# Porphyrin metabolism - Kovacikia minuta
KEGG pathway kov00860
Organism: Kovacikia minuta (Prokaryotes > Bacteria > Cyanobacteriota > Kovacikia)
Class: Metabolism > Metabolism of cofactors and vitamins

Porphyrins are a group of chemical compounds with the backbone ring structure consisting of four linked pyrrole units. Metal complexes of porphyrins, as well as those of corrinoids with the one-carbon shorter ring structure, play important biological roles. They include iron-containing heme, magnesium-containing chlorophyll, nickel-containing coenzyme F430 and cobalt-containing cobamide (such as vitamin B12 coenzyme) as shown in this map.

## Heme biosynthesis, plants and bacteria, glutamate => heme (module M00121, partly present)
Step 1: L-Glutamate => L-Glutamyl-tRNA(Glu). Reaction R05578. No gene of this genome is placed on this step.
Step 2: L-Glutamyl-tRNA(Glu) => (S)-4-Amino-5-oxopentanoate. L-Glutamyl-tRNA(Glu) + NADPH + H+ <=> (S)-4-Amino-5-oxopentanoate + tRNA(Glu) + NADP+ (R04109, EC 1.2.1.70). Catalysed by glutamyl-tRNA reductase: K9N68_22350.
Step 3: (S)-4-Amino-5-oxopentanoate => 5-Aminolevulinate. 5-Aminolevulinate <=> (S)-4-Amino-5-oxopentanoate (R02272, EC 5.4.3.8). Catalysed by glutamate-1-semialdehyde 2,1-aminomutase: hemL (K9N68_19670).
Step 4: 5-Aminolevulinate => Porphobilinogen. 2 5-Aminolevulinate <=> Porphobilinogen + 2 H2O (R00036, EC 4.2.1.24). Catalysed by porphobilinogen synthase: hemB (K9N68_21275).
Step 5: Porphobilinogen => Hydroxymethylbilane. 4 Porphobilinogen + H2O <=> Hydroxymethylbilane + 4 Ammonia (R00084, EC 2.5.1.61). Catalysed by hydroxymethylbilane synthase: hemC (K9N68_07165).
Step 6: Hydroxymethylbilane => Uroporphyrinogen III. Hydroxymethylbilane <=> Uroporphyrinogen III + H2O (R03165, EC 4.2.1.75). Catalysed by uroporphyrinogen III methyltransferase / synthase: cobA (K9N68_28345).
Step 7: Uroporphyrinogen III => Coproporphyrinogen III. Uroporphyrinogen III <=> Coproporphyrinogen III + 4 CO2 (R03197, EC 4.1.1.37). Catalysed by uroporphyrinogen decarboxylase: hemE (K9N68_02090).
Step 8: Coproporphyrinogen III => Protoporphyrinogen IX. Coproporphyrinogen III + Oxygen <=> Protoporphyrinogen IX + 2 CO2 + 2 H2O (R03220, EC 1.3.3.3). Catalysed by coproporphyrinogen III oxidase: hemF (K9N68_14215). Alternatively: Coproporphyrinogen III + 2 S-Adenosyl-L-methionine <=> Protoporphyrinogen IX + 2 CO2 + 2 L-Methionine + 2 5'-Deoxyadenosine (R06895, EC 1.3.98.3). Catalysed by oxygen-independent coproporphyrinogen III oxidase: K9N68_28985.
Step 9: Protoporphyrinogen IX => Protoporphyrin. Protoporphyrinogen IX + 3 Acceptor <=> Protoporphyrin + 3 Reduced acceptor (R12605, EC 1.3.99.-). Catalysed by protoporphyrinogen IX oxidase: hemJ (K9N68_21315).
Step 10: Protoporphyrin => Heme. Protoporphyrin + Fe2+ <=> Heme + 2 H+ (R00310, EC 4.98.1.1). Catalysed by protoporphyrin/coproporphyrin ferrochelatase: hemH (K9N68_11205), K9N68_24425.
Organism: Populus trichocarpa
Source: MapMan bin assignment (PLAZA 5.0)

Genes assigned to this bin (2):
- LOC112326476 (WD repeat-containing protein LWD1)
- LOC7466288 (WD repeat-containing protein LWD1)

MapMan bin: Multi-process regulation > circadian clock system > morning element regulation > activation factor (LWD)
Identifier: 27.1.5.1
Parent terms: is a Multi-process regulation > circadian clock system > morning element regulation
A KEGG organism pathway
Organism: Paraprevotella clara (Prokaryotes > Bacteria > Bacteroidota > Paraprevotella)

## Reactions
  Ammonia => L-Glutamine. ATP + L-Glutamate + Ammonia <=> ADP + Orthophosphate + L-Glutamine (R00253, EC 6.3.1.2). Catalysed by glutamine synthetase: PC1C4_12940, PC1C4_24500.
  L-Glutamate <=> Ammonia. L-Glutamate + NADP+ + H2O <=> 2-Oxoglutarate + Ammonia + NADPH + H+ (R00248, EC 1.4.1.13, 1.4.1.4). Catalysed by glutamate dehydrogenase (NADP+): PC1C4_26000, gdhB (PC1C4_26040); glutamate synthase (NADPH) large chain: PC1C4_13440; glutamate synthase (NADPH) small chain: PC1C4_13430, PC1C4_27430.
  L-Glutamine => L-Glutamate. 2 L-Glutamate + NADP+ <=> L-Glutamine + 2-Oxoglutarate + NADPH + H+ (R00114, EC 1.4.1.13). Catalysed by glutamate synthase (NADPH) large chain: PC1C4_13440; glutamate synthase (NADPH) small chain: PC1C4_13430, PC1C4_27430.

Name of this pathway: Nitrogen metabolism - Paraprevotella clara
KEGG pathway pclr00910
Class: Metabolism > Energy metabolism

__Exercise__.
Everything from the line containing "KEGG pathway pclr00910" to the last line of the material above must be copied exactly, and only that.

__Output of the exercise__.
KEGG pathway pclr00910
Class: Metabolism > Energy metabolism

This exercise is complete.